In 1951 he and six other former art students set up an enterprising artistic community in the village of Hillesden in Buckinghamshire, to paint, draw and make pottery. The potter Derek Davis and Mellon's future wife, the artist Martina Thomas, were fellow makers there. Thomas would go on to achieve her own reputation as a fine painter of Fauve-inspired landscapes and still lives.

Soon Mellon was drawing on earthenware pots, and within a few years he had developed a method of glazing on stoneware which maintained the clarity of line and rich colour he so admired in the art of Matisse, Picasso and others in the School of Paris. It was a search that involved pioneering experiments with ash glazes derived from trees and plants such as chestnut, apple, pear, blackberry and bean, so achieving the pictorial clarity he wanted.

In 1958 Mellon and his wife set up a studio in Bognor Regis, where Mellon remained for the rest of his life. As well as pots, he set to making coil-built sculptural pieces and pinched clay figures, further ways in which he could express his drawing ideas three-dimensionally. His linear decoration on the curving bodies of his pots, using such themes as Daphne and Apollo and the Judgement of Paris, gave a sense of elliptical "real space" to his subjects. Meanwhile he experimented on paper and canvas, too, and his many solo exhibitions here and abroad usually included his typically vibrant narrative prints and paintings as well.

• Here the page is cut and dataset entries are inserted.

Genes (34): ZNF780A, BTG4, ZNF507, RUMY4, OCRL, PCDHGA10, NFXL1, PGGT1B, SPIN3, PI3, KLF3, SUFU, C10orf90, DIPK1B, TIGD3, C8orf48, SYT13, FAT4, HAUS5, SEMA6D, WDR75, CYP2A6, RPRM, CDKN2A, UBE3D, LCAT, RANBP17, DYNC1I1, DNAJB7, CCNT2, ZSCAN16, TSLIG3A, VPS50, LYSMD1
Column: 41392_2023_1511_MOESM2_ESM.xlsx-E6b_Regulatory_unit_top_genes-Unnamed_1459
Caption: to various clusters using well-established sets of marker genes (Fig. 3c and Supplementary Data **1**)  Supplementary Data 1

Genes (32): SRXN1, LRPPRC, CRAT, ZNF16, CDK5, TSTD2, DOLK, C2orf92, CCDC32, CELF5, ZNF124, ERF, SEC61A2, KLHDC4, LHCGR, LRRC8E, MGRN1, PSAT1, ZNF75A, CDC42EP2, NME3, GPHRA, CTSV, DTNBP1, INTS4, ENDOU, NOC3L, ANKRD40, EIF3C, NLRP2, RNF207, FAM111B
Column: 41392_2023_1511_MOESM2_ESM.xlsx-E6b_Regulatory_unit_top_genes-Unnamed_1460
Caption: to various clusters using well-established sets of marker genes (Fig. 3c and Supplementary Data **1**)  Supplementary Data 1

Genes (33): DPY19L3, IRAK4, POSTN, CENPL, LRP4, TMCC2, GKAP1, HCAR1, COL3A1, SRPX2, FAM9A, KIFC2, RAB3B, H2AC21, AMMECR1, SMARCD1, TMEM192, LAMP5, PDIK1L, TAGAP, DENND3, CTNS, MCF2L, NEUROD2, GTSF1, COL1A1, ZFR2, SPARC, H4C4, SHPK, BTBD10, SLC1A7, GPRASP3
Column: 41392_2023_1511_MOESM2_ESM.xlsx-E6b_Regulatory_unit_top_genes-Unnamed_1461
Caption: to various clusters using well-established sets of marker genes (Fig. 3c and Supplementary Data **1**)  Supplementary Data 1

Genes (42): KISS1, FBLN1, HOXA9, PGAM2, WASF3, NSUN6, PPFIA3, CPLX1, PNPLA4, RCAN2, TET1, PLA2G6, SCN3A, IL34, PPP1R14A, DES, LRRC57, SRPX, CD244, FRMD6, CCK, PEBP4, ZNF155, NPAS3, NOM1, HSPB3, CRIP2, MFGE8, DCAKD, TMC2, SH3BGR, HABP4, PIGK, GPER1, SLC35E4, ANGPT2, GHDC, COQ2, ZRANB3, PAICS, PDCD2L, AXDND1
Column: 41392_2023_1511_MOESM2_ESM.xlsx-E6b_Regulatory_unit_top_genes-Unnamed_1462
Caption: to various clusters using well-established sets of marker genes (Fig. 3c and Supplementary Data **1**)  Supplementary Data 1

Genes (44): STARD4, SDC2, TNFSF13B, ASAP1, FA2H, PHKA2, FAM110C, GADD45B, ADAMTS2, ARHGAP4, STX4, SPP1, MFSD12, RGCC, TOMM40L, SLC39A12, MVD, TNFSF18, SAMSN1, CRISPLD2, TVP23A, RAB33B, CD80, CYP24A1, TRAPPC14, RAMP1, CD40, TRAF1, ETNK2, CST7, SERPINE2, TNFRSF4, RHOF, IDI1, BID, LYSMD2, CCL22, STK4, HVCN1, HMGCR, NR4A3, CD5, ACOT9, ADGRG7
Column: 41392_2023_1511_MOESM2_ESM.xlsx-E6b_Regulatory_unit_top_genes-Unnamed_1463
Caption: to various clusters using well-established sets of marker genes (Fig. 3c and Supplementary Data **1**)  Supplementary Data 1

Genes (37): MINDY4, TSPYL2, DYRK1B, CHST4, BATF2, C10orf88, CLEC11A, SETD3, SLC49A4, MEFV, RUBCNL, SLC25A38, SLC44A5, SERHL2, WDR97, HIRIP3, EID2, SFXN4, SKIC2, RAB6B, BPIFB2, EXTL2, OSGIN2, HSDL1, CRAT, TFF1, TTF1, ZBTB2, STXBP5, BAK1, NEXMIF, ILKAP, ICE2, CEP76, ARMH3, HMGCR, CHRM3
Column: 41392_2023_1511_MOESM2_ESM.xlsx-E6b_Regulatory_unit_top_genes-Unnamed_1464
Caption: to various clusters using well-established sets of marker genes (Fig. 3c and Supplementary Data **1**)  Supplementary Data 1

Genes (37): ZNF205, SULT1E1, MTMR12, TOP6BL, ZFY, AQP7, C19orf12, HOXB6, ENTPD5, CA8, IGLL5, MEI1, CDKN2A, NPTX1, TAF6L, SLC22A17, PRR5, CSRP2, SLC12A9, DARS2, DERL3, GLMP, PPP5C, LANCL1, AKR1C3, WDR46, ZNF433, ASGR2, TMEM222, PKD2L1, MTMR10, FAAP24, KLF16, VTN, LFNG, PCDH19, GSDMD
Column: 41392_2023_1511_MOESM2_ESM.xlsx-E6b_Regulatory_unit_top_genes-Unnamed_1465
Caption: to various clusters using well-established sets of marker genes (Fig. 3c and Supplementary Data **1**)  Supplementary Data 1

Genes (42): CD33, XCL1, KDM5D, TRIT1, AKAP12, TNFRSF1B, IRX5, CD5, NUDT10, AREG, ARID3A, IFI30, CREM, CFAP47, NFKBIA, HOXB3, ZMYM4, FPR1, RAB8B, MCOLN2, ADAM12, ANTXR2, SERPINI2, PDCD1, TNFSF4, CCR7, TIAM1, OSM, BIRC3, NR4A3, CPED1, TSPAN32, RFTN1, CST7, CD3D, MT1G, MT1H, FMN1, GPR183, METAP1D, PACSIN2, ADAM19
Column: 41392_2023_1511_MOESM2_ESM.xlsx-E6b_Regulatory_unit_top_genes-Unnamed_1466
Caption: to various clusters using well-established sets of marker genes (Fig. 3c and Supplementary Data **1**)  Supplementary Data 1

Genes (42): ADGRB2, CEP41, LPAR2, FOXN4, CDC20, PHLDB1, GBE1, RNASEH2A, IPO4, CDK2AP2, OVOL2, WDR44, CEP164, CCDC34, TRIM6, YPEL1, NDUFAF3, POGLUT3, HELQ, ZNF544, EEPD1, CDCA7L, KIF20A, RASSF2, TPGS2, MED25, MT2A, ZBED8, GIN1, LY6G6C, ZNF232, MGA, KRI1, NUDT6, HYLS1, ZNF329, PARP2, FAHD1, BAMBI, PRDM11, MBD4, CIAO1
Column: 41392_2023_1511_MOESM2_ESM.xlsx-E6b_Regulatory_unit_top_genes-Unnamed_1467
Caption: to various clusters using well-established sets of marker genes (Fig. 3c and Supplementary Data **1**)  Supplementary Data 1

Genes (35): NCKIPSD, MTERF4, PRTFDC1, NGEF, TESK1, MST1, RNF26, CCNB2, MYBPC3, L3MBTL1, CRISP3, PTP4A3, TGM1, ZSWIM9, TICRR, SIAE, GZMB, SULF2, SPRY2, MAB21L2, MISO1, KLHL13, ZSCAN16, RIMKLA, TAF3, KIF20A, STEEP1, TUBG2, SLC66A1, SCT, SCML1, ZNF165, FAM50B, PPP1R16B, LMO3
Column: 41392_2023_1511_MOESM2_ESM.xlsx-E6b_Regulatory_unit_top_genes-Unnamed_1468
Caption: to various clusters using well-established sets of marker genes (Fig. 3c and Supplementary Data **1**)  Supplementary Data 1

Genes (41): RCBTB2, FOXC1, ZNF195, CAMKK1, SENP8, ZNF174, ARHGAP20, ATP6V0A2, TRMT2B, AFG1L, UBE2O, ABHD6, SCAMP5, ZNF480, MGAT2, TASP1, PPARD, PROC, AGAP4, CAND2, UBE3B, OGG1, ZNF24, C1orf167, LRRC37A2, POLR3B, ZNF431, SLC25A43, DAPK3, PAAF1, ZNF628, PRRX2, WASHC3, CCDC69, ZNF383, NRBP2, MATR3, ENTPD3, SLC28A3, NEK8, SOBP
Column: 41392_2023_1511_MOESM2_ESM.xlsx-E6b_Regulatory_unit_top_genes-Unnamed_1469
Caption: to various clusters using well-established sets of marker genes (Fig. 3c and Supplementary Data **1**)  Supplementary Data 1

Much of Mellon's subject matter in the 1960s expressed the social consciousness of that era and was often political, focussing on such themes as the Irish Troubles, the Vietnam war and environmental issues. By the early 1970s, at which time he became head of art at Slindon College, a West Sussex boys' school, he had returned to his earlier obsession with mythology. Pluto and Persephone, Europa and the Bull, the Moon Goddess and other subjects populated a succession of pots that delighted collectors and were purchased by galleries such as the Victoria and Albert Museum, Pallant House, Chichester, the Museum of Applied Arts in Cologne and the National Museum of Ceramics in Valencia.

To keep his work fresh Mellon continued to draw directly from life. He was a traditionalist who believed in a good academic training, and was appalled by the marginalisation of art teaching in schools and colleges, and what he saw as the increasing neglect of the creative imagination in education. His own teaching at Slindon was later supplemented by pottery tuition at Havant Sixth Form College.

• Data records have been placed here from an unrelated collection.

Paper: PMC13627819
Gene lists read by software from the paper's tables and supplementary files (Rummagene). Names were converted to human gene symbols, whatever the organism studied; row order is not kept.

Column: v1.xml-Table_1-Farm_Number
Genes (10): F5, F10, F7, F2, F11, ATP5PF, F3, F9, F8, F12
Column: mmc10.xlsx-SYNGAP1_wk3-Gene
Caption: S2 and S7, Data S5 and S6, and Tables S4, S5, S6, S7, S8, **S9**  Table S9. Interactor and non-interactor genes in the 19 individual IP and the 9 combined datasets, related to Figure 2
Genes (509): ACTB ACTC1 ACTG1 ADD1 AGAP1 ANK2 ANXA2 AP2A1 AP2A2 AP2B1 AP2M1 AP2S1 AP3B2 AP3D1 AP3M1 AP3S1 ARF1 ARGLU1 ARL14EP ASF1A ATAT1 ATF7IP ATP1A3 ATP1B1 ATP5F1A ATP5F1B ATP5F1C ATP5PO ATP6AP1 ATP6V0A1 ATP6V0C ATP6V0D1 ATP6V1A ATP6V1B2 ATP6V1C1 ATP6V1D ATP6V1E1 ATP6V1F ATP6V1G1 ATP6V1G2 BAIAP2 BANF1 BASP1 BCAS2 BCLAF1 BTBD2 CACNA2D1 CALM1 CAMK2G CAMKV CAPZA1 CAPZA2 CAPZB CCDC124 CCT2 CDC5L CDK11B CDK12 CENPV CEP170 CFL1 CHD4 CHERP CHMP1A CHMP4B CHTOP CKAP4 CKB CLASP1 CLASP2 CLTC CMAS CNTN1 CNTNAP1 COA5 CORO2B CRABP1 CRBN CRMP1 CTNNA2 CTNNB1 CTNND2 CYLD DBN1 DCD DCLK1 DCLK2 DCX DDX3X DDX41 DDX56 DHX15 DHX9 DNAJC9 DPYSL2 DPYSL3 DYNC1H1 EDIL3 EFTUD2 EIF1AX EIF2S3 EIF4A3 ELAVL2 ELAVL3 ELAVL4 ELOC ELOF1 EMD ENAH ENO1 EPB41 EPB41L3 EPB41L5 ERH ERLIN2 FAAP100 FARP1 FAU FGF13 FLG2 FLOT1 FLOT2 FMNL2 FRG1 FSCN1 FTSJ3 FXR1 FXR2 G3BP2 GAP43 GAPDH GDI1 GFRA2 GGA3 GNAI1 GNAI3 GNAO1 GNAS GNB1 GNL2 GNL3 GOLGA3 GPC2 GPHN GRB2 GRIP1 GRN GSK3B GTF2B GTPBP4 H1-0 H1-10 H1-2 H1-3 H1-4 H1-5 H2AJ H2AX H2AZ1 H2BC15 H3-3A H4C1 HNRNPA0 HNRNPA1 HNRNPA2B1 HNRNPA3 HNRNPC HNRNPD HNRNPDL HNRNPF HNRNPH1 HNRNPH2 HNRNPK HNRNPL HNRNPM HNRNPR HNRNPU HP1BP3 HSP90AA1 HSP90AB1 HSPA12A HSPA5 HSPA8 HSPA9 HSPD1 IGF2BP1 IGF2BP2 IGF2BP3 IGFBP5 ILF2 ILF3 INA IQSEC1 ISL1 ISL2 JUP KALRN KHDRBS1 KIDINS220 KIF2A KLF16 KLHDC10 KPNA3 KPNB1 KRT1 KRT10 KRT14 KRT16 KRT17 KRT2 KRT31 KRT5 KRT6B KRT8 KRT85 KRT86 KRT9 KRTAP2-1 LDB1 LDHB LIG3 LRRC47 LRRC59 LSAMP LSM8 LUC7L2 LUC7L3 MACF1 MAP1A MAP1B MAP2 MAP3K7 MAP4 MAP6 MAP7 MAP7D1 MAPRE2 MARCKS MARK1 MARK2 MARK3 MATR3 MDK MICU3 MPG MPRIP MRPL14 MRPL22 MRPL33 MRPS11 MRPS12 MYEF2 MYH10 MYH9 MYL12A MYL6 MYO1B MYO5A NACA NAT10 NAV1 NCAM1 NCKAP1 NEFH NEFL NEFM NEGR1 NES NMT1 NOL12 NONO NOP16 NPM1 NSUN5 PABPC1 PAICS PARP1 PCBP1 PCBP2 PCM1 PCMT1 PELP1 PES1 PFN1 PFN2 PGK1 PHB1 PHF5A PHF6 PIP PKM PLCD3 PLEC PLEKHA5 POM121C POTEE POTEF PPFIBP1 PPIA PPIG PPP1CC PRCC PRDX1 PRDX2 PRDX5 PRKAR2A PRKAR2B PRKRA PRMT1 PRMT5 PRP4K PRPF19 PRPF31 PRPF40A PRPF6 PRPF8 PRPH PTN PUF60 RAB1A RAB35 RAB6A RAB7A RABL6 RAI14 RBBP6 RBFA RBIS RBM17 RBM25 RBM39 RBMX RBMXL1 RFTN1 RIMS4 RPL10 RPL10A RPL11 RPL12 RPL13 RPL14 RPL15 RPL17 RPL18 RPL18A RPL19 RPL21 RPL22 RPL23 RPL23A RPL24 RPL26 RPL27 RPL27A RPL28 RPL29 RPL31 RPL32 RPL35 RPL36A RPL36AL RPL37A RPL38 RPL4 RPL6 RPL8 RPL9 RPLP0 RPLP1 RPLP2 RPS10 RPS11 RPS12 RPS13 RPS14 RPS15 RPS15A RPS16 RPS17 RPS18 RPS19 RPS2 RPS20 RPS23 RPS24 RPS25 RPS26 RPS27A RPS28 RPS29 RPS3 RPS3A RPS4X RPS4Y1 RPS5 RPS6 RPS7 RPS8 RPS9 RPSA2 RRP12 RUVBL1 SAFB SART1 SBSN SCAF1 SCYL2 SEC16A SETDB1 SF3A1 SF3A2 SF3A3 SF3B1 SF3B2 SF3B3 SF3B4 SF3B5 SF3B6 SFPQ SFRP1 SFSWAP SLC25A11 SLC25A3 SLC25A4 SLC25A5 SLC25A6 SLIT1 SLIT2 SMOC2 SNCG SNRNP200 SNRNP40 SNRPA1 SNRPB SNRPD1 SNRPF SON SPTAN1 SPTBN1 SRCIN1 SREK1 SRP14 SRP9 SRRM1 SRRM2 SRRM4 SRSF10 SRSF3 SRSF9 SSBP1 SSBP3 STMN2 STOML2 STT3B STXBP1 SUGP2 SYNCRIP SYNM SYT1 TAB2 TBC1D10B TCOF1 THRAP3 THSD7A TMA16 TMOD2 TMPO TOP1 TPM2 TRA2A TRA2B TRIM21 TRIM3 TSR1 TUBA1A TUBA1B TUBB TUBB2A TUBB2B TUBB3 TUBB4A TUFM TXN U2SURP UBA1 VAMP2 VANGL2 VASP VDAC2 VGF VIM VMA21 WBP11 WDR77 XPR1 XRCC5 XRCC6 YBX1 YTHDC1 YWHAB YWHAE YWHAG YWHAH YWHAQ YWHAZ ZC2HC1A ZCCHC17 ZFHX3 ZNF593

Mellon remained technically adventurous, not only in his experiments with glazes, but in his use of other firing methods. An encounter with the ceramist Jill Crowley in 1983 led to a series of expressive anthropomorphic raku figures, and he continued to produce a wealth of prints, with all aspects of his output documented in books he compiled with the writer Paul Foster. His final show was at the Ariana Museum in Geneva in 2012.

Mellon became one of the most distinctive members of the British ceramics scene. He was strongly principled and engaging in personality, and physically, with his long beard, he looked like some William Blake prophet. His home and studio in Sussex, crammed with pots, pictures and books, was a kind of visual manifesto for his belief in art as a bedrock in our lives. As he wrote, "the primary concern is to create a work of decorative poetic surprise and excitement", and it was certainly this spirit that Eric James Mellon, through his work and teaching, exemplified. He is survived by his children, Martin and Tessa.

Eric James Mellon, potter, printmaker and painter: born 30 November 1925; married Martina Thomas (died 1995; one son, one daughter); died 14 January 2014.